Despite a cracker incursion into Debian Project servers this week, representatives of the Debian Linux distribution said the open-source code behind it remains untouched.
I read about this in Debian Weekly News.
Given Debian’s reputation for professionality and security, I wonder how their own servers got broken into? Does anyone have any info on what kind of attack it was and which exploit it used?
Debian Weekly News? The latest one is of 18 novembre:
http://www.debian.org/News/weekly/2003/46/
See this orriginal announcement btw (much better than eweek : http://cert.uni-stuttgart.de/files/fw/debian-security-20031121.txt
is of 21 novembre.
This was also posted at /.
http://slashdot.org/articles/03/11/21/1314238.shtml?tid=126&tid=172…
i read several comments there from people who claim a password was compromised. Probly more news about this Soon, for example in DWN, issie 47.
Yes, and “wine” as we all know, is both the name of an opensource project, AND a drink! Why don’t we just use the name “OpenSource project” on all that apply, so we don’t confuse everyone else?
There’s a real difference between “hacker” and “cracker”. Applaud OSNews for using the correct term, instead of complaining.
Yoda,
You very successfully demonstrate your lack of knowledge about what a hacker is. The term cracker is used correctly in this article.
“Given Debian’s reputation for professionality and security, I wonder how their own servers got broken into?”
Because you are never secure. I’m sure they are very on top of things, but that won’t stop someone who wants to get in. And the harder something is to crack the more tempting the target for someone who wants to test their “skills”
Just being what they are won’t make them secure.
windows or linux, the weakest link is often the human behind the machines
Whomever came up with that ‘cracker’ idea was just adding to confusion. Hacking is a skill, someone who hacks is a hacker. Whether they are using that skill for good or evil.
“windows or linux, the weakest link is often the human behind the machines”
No operating system is 100% secure, whether it’s windows 95 or openbsd. Humans are the weakest link in a properly secured system, up to date with patches; at least, they are when there are not known (public or private) exploits against the software, and all network authentification is encrypted…
However, I would still argue that Linux is more secure than Windows, both historically and potentially, although some linux distributions (redhat 6….) were very insecure by default. (Then again… so is a typical off the shelf PC with Windows that’s not up to date on patches..)
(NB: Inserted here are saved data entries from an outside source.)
MNXR148096: 1-O-sinapoyl-beta-D-glucose:(S)-malate O-sinapoyltransferase

Reaction: 1-O-(trans-sinapoyl)-beta-D-glucose + (S)-malate + 2 H(+) = D-glucose + 2-O-sinapoyl malate
Mass and charge balanced.
Compounds:
- 1-O-(trans-sinapoyl)-beta-D-glucose (MNXM1106720; chebi:16546), C17H22O10, charge 0, SMILES COC1=CC(/C=C/C(=O)O[C@@H]2O[C@H](CO)[C@@H](O)[C@H](O)[C@H]2O)=CC(OC)=C1O
- (S)-malate (MNXM1107192; chebi:15589), C4H4O5, charge -2, SMILES O=C([O-])C[C@H](O)C(=O)[O-]
- H(+) (MNXM1; mnx:PROTON), H, charge 1, SMILES [H+]
- D-glucose (MNXM1364061; chebi:4167), C6H12O6, charge 0, SMILES OC[C@H]1OC(O)[C@H](O)[C@@H](O)[C@@H]1O
- 2-O-sinapoyl malate (MNXM736964; chebi:139533), C15H16O9, charge 0, SMILES COC1=CC(/C=C/C(=O)O[C@@H](CC(=O)O)C(=O)O)=CC(OC)=C1O
EC numbers: 2.3.1.92 (sinapoylglucose--malate O-sinapoyltransferase)

The same reaction in each source database:
- KEGG R03323 (1-O-sinapoyl-beta-D-glucose:(S)-malate O-sinapoyltransferase): 1-O-Sinapoyl-beta-D-glucose + (S)-Malate <=> D-Glucose + Sinapoyl malate
EC 3.5.1.3: omega-amidase (BRENDA) (part 1 of 2)
Reaction: a monoamide of a dicarboxylate + H2O = a dicarboxylate + NH3
Class: Hydrolases > Acting on carbon-nitrogen bonds, other than peptide bonds > In linear amides
Synonyms: alpha-keto acid omega-amidase, alpha-keto acid-omega-amidase, amidase, omega, dicarboxylate omega-amidase, NIT2, Nit2/omega-amidase, nitrilase-like protein 2, omega-amidase/Nit2, omega-amido dicarboxylate amidohydrolase
BRENDA pathways: aspartate and asparagine metabolism; glutamate and glutamine metabolism
KEGG pathways: Alanine, aspartate and glutamate metabolism; Biosynthesis of secondary metabolites; Cyanoamino acid metabolism
MetaCyc pathways: L-asparagine degradation I; L-asparagine degradation II; L-asparagine degradation III (mammalian); S-methyl-5-thio-alpha-D-ribose 1-phosphate degradation I; nicotine degradation I (pyridine pathway); superpathway of L-aspartate and L-asparagine biosynthesis

Cooper, A.J.L.; Duffy, T.E.; Meister, A. alpha-Keto acid omega-amidase from rat liver (1985), Methods Enzymol., 113, 350-358.
Organisms: Embryophyta, Mus musculus, Saccharomyces cerevisiae, Homo sapiens, Rattus norvegicus
Protein: human [Homo sapiens]; Wistar rat; liver, contains isozymic forms, mitochondrial and cytosolic, of omega-amidase [Rattus norvegicus]
Reaction and mechanism: a monoamide of a dicarboxylate + H2O = a dicarboxylate + NH3 (catalytic sequence involves two steps and an acyl-enzyme intermediate) [Rattus norvegicus]
Natural substrates and products: 2-oxoglutaramate + H2O -> 2-oxoglutarate + NH3 (alpha-ketoglutaramate) [Mus musculus, Homo sapiens, Rattus norvegicus, Saccharomyces cerevisiae, Embryophyta]; enzyme of glutamine-transaminase-omega-amidase pathway, role in degradation of glutamine [Homo sapiens, Rattus norvegicus]
Substrates and products: 2-oxosuccinamate + H2O -> 2-oxosuccinate + NH3 (alpha-ketosuccinamate) [Rattus norvegicus]; delta-ethyl 2-oxoglutarate + H2O -> ? [Rattus norvegicus]; delta-methyl 2-oxoglutarate + H2O -> ? [Rattus norvegicus]; gamma-ethyl 2-oxoglutarate + H2O -> ? [Rattus norvegicus]; gamma-methyl 2-oxoglutarate + H2O -> ? [Rattus norvegicus]; glutaramate + H2O -> glutarate + NH3 [Rattus norvegicus]; glutarate + H2O -> ? [Rattus norvegicus]; substrate specificity [Rattus norvegicus]; hydrolyzes monomethyl and monoethyl esters of alpha-ketoglutarate, gamma-ester, glutarate, succinate, and p-chloro, p-methyl, and unsubstituted phenyl esters of glutarate [Rattus norvegicus]; catalytic sequence involves two steps and an acyl enzyme intermediate [Rattus norvegicus]; catalyzes hydroxaminolysis and transamidation reactions with esters and amides [Rattus norvegicus]; p-chlorophenyl glutarate + H2O -> ? [Rattus norvegicus]; p-methylphenyl glutarate + H2O -> ? [Rattus norvegicus]; phenyl glutarate + H2O -> ? [Rattus norvegicus]; succinamate + H2O -> succinic acid + NH3 [Rattus norvegicus]; succinate + H2O -> ? [Rattus norvegicus]
Metals and ions: no effect of Ca2+, no activation with 50 mM CaCl2, toward substrates alpha-ketoglutaramate or alpha-ketosuccinamate [Rattus norvegicus]
Inhibitors (-): 5,5'-dithiobis-(2-nitrobenzoic acid) (Ellman's reagent) [Rattus norvegicus]; glycylglycine (competitive inhibitor, Ki: 5 mM) [Rattus norvegicus]; iodoacetamide [Rattus norvegicus]; iodoacetate [Rattus norvegicus]; N-ethylmaleimide [Rattus norvegicus]; NH4+ (Ki: 10 mM) [Rattus norvegicus]; p-mercuribenzoate [Rattus norvegicus]; sulfhydryl reagents [Rattus norvegicus]
KM: 0.01 mM for 2-Oxoglutaramate (true Km of omega-amidase for alpha-ketoglutaramate open-chain structure may be of the order of 0.01 mM) [Rattus norvegicus]; 3 mM for 2-Oxoglutaramate (pH 8.5, only 0.3% of alpha-ketoglutaramate exists in open-chain structure) [Rattus norvegicus]; 3.8 mM for 2-oxosuccinamate [Rattus norvegicus]
Specific activity: 17.67 µmol/min/mg (liver, mitochondrial enzyme) [Rattus norvegicus]; 42.4 µmol/min/mg (liver, soluble, cytoplasmic, enzyme) [Rattus norvegicus]
Localisation: cytoplasm [Homo sapiens, Rattus norvegicus]; mitochondrion [Rattus norvegicus]; liver, contains isozymic forms, mitochondrial and cytosolic, of omega-amidase [Rattus norvegicus]
Source tissue: brain [Mus musculus, Homo sapiens, Rattus norvegicus]; cerebrospinal fluid [Homo sapiens]; kidney [Homo sapiens, Rattus norvegicus]; liver [Mus musculus, Rattus norvegicus]; omega-amidase is widespread, detected in various rat organs [Rattus norvegicus]; Novikoff hepatoma cell [Rattus norvegicus]
Subunits: dimer (liver, cytoplasmic enzyme, 2 * 28000) [Rattus norvegicus]
Molecular weight: 28000 Da (liver, cytoplasmic enzyme, 2 * 28000) [Rattus norvegicus]; 58000 Da (liver, cytoplasmic enzyme) [Rattus norvegicus]
pH optimum: 8.5 (assay at) [Homo sapiens, Rattus norvegicus]
Thermal stability: mitochondrial enzyme is more heat labile than the soluble enzyme [Rattus norvegicus]; 50 °C (purified mitochondrial enzyme loses activity with t1/2 of 10 min, purified soluble enzyme loses activity with t1/2 of 3 h) [Rattus norvegicus]; 60 °C (cytoplasmic and mitochondrial enzyme, 10 min: rapid loss of activity) [Rattus norvegicus]
Stability: 20-30% glycerol or 2-mercaptoethanol stabilize [Rattus norvegicus]; enzyme quite stable [Rattus norvegicus]
Storage: cytoplasmic and mitochondrial enzyme, 20% glycerol, 5 mM 2-mercaptoethanol, pH 7.2 [Rattus norvegicus]; enzyme with high specific activity, 30% glycerol, 0.8 mg protein/ml, 11 years, still active [Rattus norvegicus]
Oxidation stability: soluble enzyme, sensitive to oxidation, full activity easily regenerated by addition of 5 mM 2-mercaptoethanol [Rattus norvegicus]
Purification: liver, cytosolic and mitochondrial enzyme [Rattus norvegicus]
Renaturation: enzyme sensitive to oxidation, full activity easily regenerated in a few min by addition of 5 mM 2-mercaptoethanol [Rattus norvegicus]
Application: analysis (use of soluble omega-amidase-glutamate dehydrogenase to determine alpha-ketoglutaramate in biological samples) [Homo sapiens, Rattus norvegicus]; medicine (in patients with liver disease and encephalopathy there is a good correlation between degree of neurological dysfunction and increase in alpha-ketoglutaramate in cerebrospinal fluid, omega-amidase is suitable for determination of alpha-ketoglutaramate) [Homo sapiens]
# Collagen type XXII trimer
Organism: Mus musculus
Complex Portal accession: CPX-3004
Also called: Type XXII collagen
Assembly: Homotrimer

Fibril-associated collagen with interrupted triple helices (FACIT) that acts as a cell adhesion ligand for skin epithelial cells and fibroblasts.

Properties: Triple-helices consisting of about 1000 amino acids per chain forming a coiled coil structure. Each polypeptide forms a left-handed helix in which every third residue, glycine, comes into the centre of the superhelix.

Gene Ontology: extracellular matrix structural constituent (GO:0005201); protein binding, bridging (GO:0030674); collagen type XXII trimer (GO:1990321)

Components:
Col22a1 (UniProt E9Q7P1), 3 copies

Evidence: biological system reconstruction evidence based on inference from background scientific knowledge used in manual assertion (ECO:0005547)
References: PMID 1916105, PMID 17876790
Possible Homo sapiens genes, matched automatically to the figure's text: EGF, EGFR, TGFBI, HDAC2

Caption: IL-17A promotes airway remodeling in COPD. The mechanism that IL-17A promotes airway remodeling by increasing collagen deposition and inhibiting inflammation-associated mediators or cells autophagy are summarized. In COPD airway remodeling, the activated EGFR facilitates the production of mucin5AC via hypoxia inducible factor-1 (HIF-1) pathway, promotes goblet cell hyperplasia and airway smooth muscle proliferation. While IL-17A produced by Th17 cells activates fibroblasts to secrete ECM and inhibit the collagen degradation in TGF-β1-dependent manner, and IL-17A also could hampers the autophagy of inflammation-associated mediators, which promotes development and progression of pulmonary fibrosis. Actually, the deposition of ECM also has positive effect on the proliferation of fibroblasts, which strengthens ECM deposition. However, HDAC2 reverses the above result by inhibiting the differentiation of Th17 cells.
Paper: Emerging Biological Functions of IL-17A: A New Target in Chronic Obstructive Pulmonary Disease?. Meiling Liu, et al. Front Pharmacol. 2021;12:695957. PMC8294190, F2
Pathway figure: Emerging Biological Functions of IL-17A: A New Target in Chronic Obstructive Pulmonary Disease?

It’s possible to lock linux down -really- tightly. With the SELinux kernel, gcc’s propolice patch, grsecurity…. You can do things with linux that you can’t with Windows, namely modify the kernel into something which actively tries to prevent attacks from working.
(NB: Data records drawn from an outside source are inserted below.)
* pre-mRNA-splicing factor SYF1 (SYF1, XAB2, K12867): human XAB2; budding yeast SYF1
* pre-mRNA-splicing factor SYF2 (SYF2, K12868): human SYF2; budding yeast SYF2
* crooked neck (CRN, CRNKL1, K12869): human CRNKL1; budding yeast CLF1
* pre-mRNA-splicing factor ISY1 (ISY1, K12870): human ISY1-RAB43, ISY1; budding yeast ISY1
* coiled-coil domain-containing protein 12 (CCDC12, K12871): human CCDC12
* pre-mRNA-splicing factor RBM22/SLT11 (RBM22, SLT11, K12872): human RBM22; budding yeast ECM2
* bud site selection protein 31 (BUD31, G10, K12873): human BUD31; budding yeast BUD31
* intron-binding protein aquarius (AQR, K12874): human AQR
* apoptotic chromatin condensation inducer in the nucleus (ACIN1, ACINUS, K12875): human ACIN1
* RNA-binding protein 8A (RBM8A, Y14, K12876): human 101060541, RBM8A
* protein mago nashi (MAGOH, K12877): human MAGOH, MAGOHB
* THO complex subunit 1 (THOC1, K12878): human THOC1
* THO complex subunit 2 (THOC2, K12879): human THOC2; budding yeast THO2
* THO complex subunit 3 (THOC3, K12880): human THOC3; budding yeast TEX1
* THO complex subunit 4 (THOC4, ALYREF, K12881): human ALYREF; budding yeast YRA1
* nuclear cap-binding protein subunit 1 (NCBP1, CBP80, K12882): human NCBP1; budding yeast STO1
* nuclear cap-binding protein subunit 2 (NCBP2, CBP20, K12883): human NCBP2, NCBP2L; budding yeast CBC2
* heterogeneous nuclear ribonucleoprotein C1/C2 (HNRNPC, K12884): human HNRNPCL4, HNRNPC, HNRNPCL1, HNRNPCL2, HNRNPCL3
* heterogeneous nuclear ribonucleoprotein G (RBMX, HNRNPG, K12885): human RBMXL3, RBMXL2, RBMX, RBMXL1
* heterogeneous nuclear ribonucleoprotein K (HNRNPK, K12886): human HNRNPK
* heterogeneous nuclear ribonucleoprotein M (HNRNPM, K12887): human HNRNPM
* heterogeneous nuclear ribonucleoprotein U (HNRNPU, K12888): human HNRNPU
* poly(rC)-binding protein 1 (PCBP1, K12889): human PCBP1
* serine/arginine-rich splicing factor 1 (SRSF1, SFRS1, K12890): human SRSF1, SRSF9
* serine/arginine-rich splicing factor 2/8 (SRSF2_8, SFRS2A_B, K12891): human SRSF8, SRSF2
* serine/arginine-rich splicing factor 3 (SRSF3, SFRS3, K12892): human SRSF3
* serine/arginine-rich splicing factor 4/5/6 (SRSF4_5_6, SFRS4_5_6, K12893): human SRSF4, SRSF5, SRSF6
* serine/arginine-rich splicing factor 7 (SRSF7, SFRS7, K12896): human SRSF7
* transformer-2 protein (TRA2, K12897): human TRA2A, TRA2B
* serine/arginine-rich splicing factor 10 (SRSF10, FUSIP1, K12900): human 100996657, SRSF10
* ATP-dependent RNA helicase (EIF4A3, FAL1, K13025) [EC 5.6.2.7]: human EIF4A3; budding yeast FAL1
* splicing factor 1 (SF1, K13095): human SF1; budding yeast MSL5
* RNA-binding protein FUS (TLS, FUS, K13098): human FUS
* G patch domain and KOW motifs-containing protein (GPKOW, K13101): human GPKOW
* pre-mRNA-splicing factor CWC26 (BUD13, CWC26, K13106): human BUD13; budding yeast BUD13
* RNA-binding motif protein, X-linked 2 (RBMX2, IST3, K13107): human RBMX2; budding yeast IST3
* smad nuclear-interacting protein 1 (SNIP1, K13108): human SNIP1; budding yeast PML1
* THO complex subunit 5 (THOC5, K13174): human THOC5
* THO complex subunit 6 (THOC6, K13175): human THOC6
* THO complex subunit 7 (THOC7, K13176): human THOC7
MNXR138518: 2-hydroxy-6-ketonona-2,4-dienedioic acid hydrolase

Reaction: 2-hydroxy-6-oxonona-2,4-dienedioic acid (MNXM1107974) + H2O (WATER) = 2 H(+) (MNXM1) + succinate (MNXM25) + 2-hydroxypenta-2,4-dienoic acid (MNXM733877)
Mass and charge balanced.
Compounds:
- 2-hydroxy-6-oxonona-2,4-dienedioic acid (MNXM1107974; chebi:17367), C9H10O6, charge 0, SMILES O=C(O)CCC(=O)C=CC=C(O)C(=O)O
- H2O (WATER; mnx:WATER), H2O, charge 0, SMILES [H]O[H]
- H(+) (MNXM1; mnx:PROTON), H, charge 1, SMILES [H+]
- succinate (MNXM25; chebi:30031), C4H4O4, charge -2, SMILES O=C([O-])CCC(=O)[O-]
- 2-hydroxypenta-2,4-dienoic acid (MNXM733877; chebi:18355), C5H6O3, charge 0, SMILES C=CC=C(O)C(=O)O
EC numbers: 3.7.1.14 (2-hydroxy-6-oxonona-2,4-dienedioate hydrolase)

The same reaction in each source database:
- BiGG HKNDDH (2-hydroxy-6-ketonona-2,4-dienedioic acid hydrolase): H+ + 2-Oxopent-4-enoate + Succinate = H2O H2O + 2-Hydroxy-6-oxonona-2,4-diene-1,9-dioate
- BiGG HKNDDH_1 (2-hydroxy-6-ketonona-2,4-dienedioic acid hydrolase): 2 H+ + 2-Oxopent-4-enoate + Succinate = H2O H2O + 2-Hydroxy-6-oxonona-2,4-diene-1,9-dioate
- VMH HKNDDH: Water + 2-Hydroxy-6-oxonona-2,4-diene-1,9-dioate => h + Succinate + 2-Oxopent-4-enoate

This does not take out the human weakness factor. However, arguably worms are what cause the greatest trouble; a worm that -requires- human intervention is much better than one that doesn’t.
It will still spread, but at a much slower pace than those which can use an exploit, generally, because they need to wait for people to actually run them; every infected system will have been infected for less time, and infecting other systems for less time.
Linux software is frequently compiled. Yes, this makes some people roll their eyes. Combine this with the differences it makes in stack alignment, etc, as well as the compiler and/or kernel requiring canary values (based on the old miner’s trick of bringing canaries with them, who would fall over dead at much smaller doses of fatal gas (which exploded when it came in contact with the miner’s torches), letting the miners often live by leaving the mine.) – canary values need to remain intact, so an exploit has a much lower chance of actually suceeding.
Can Windows be tightened? Sure… but not to the same degree.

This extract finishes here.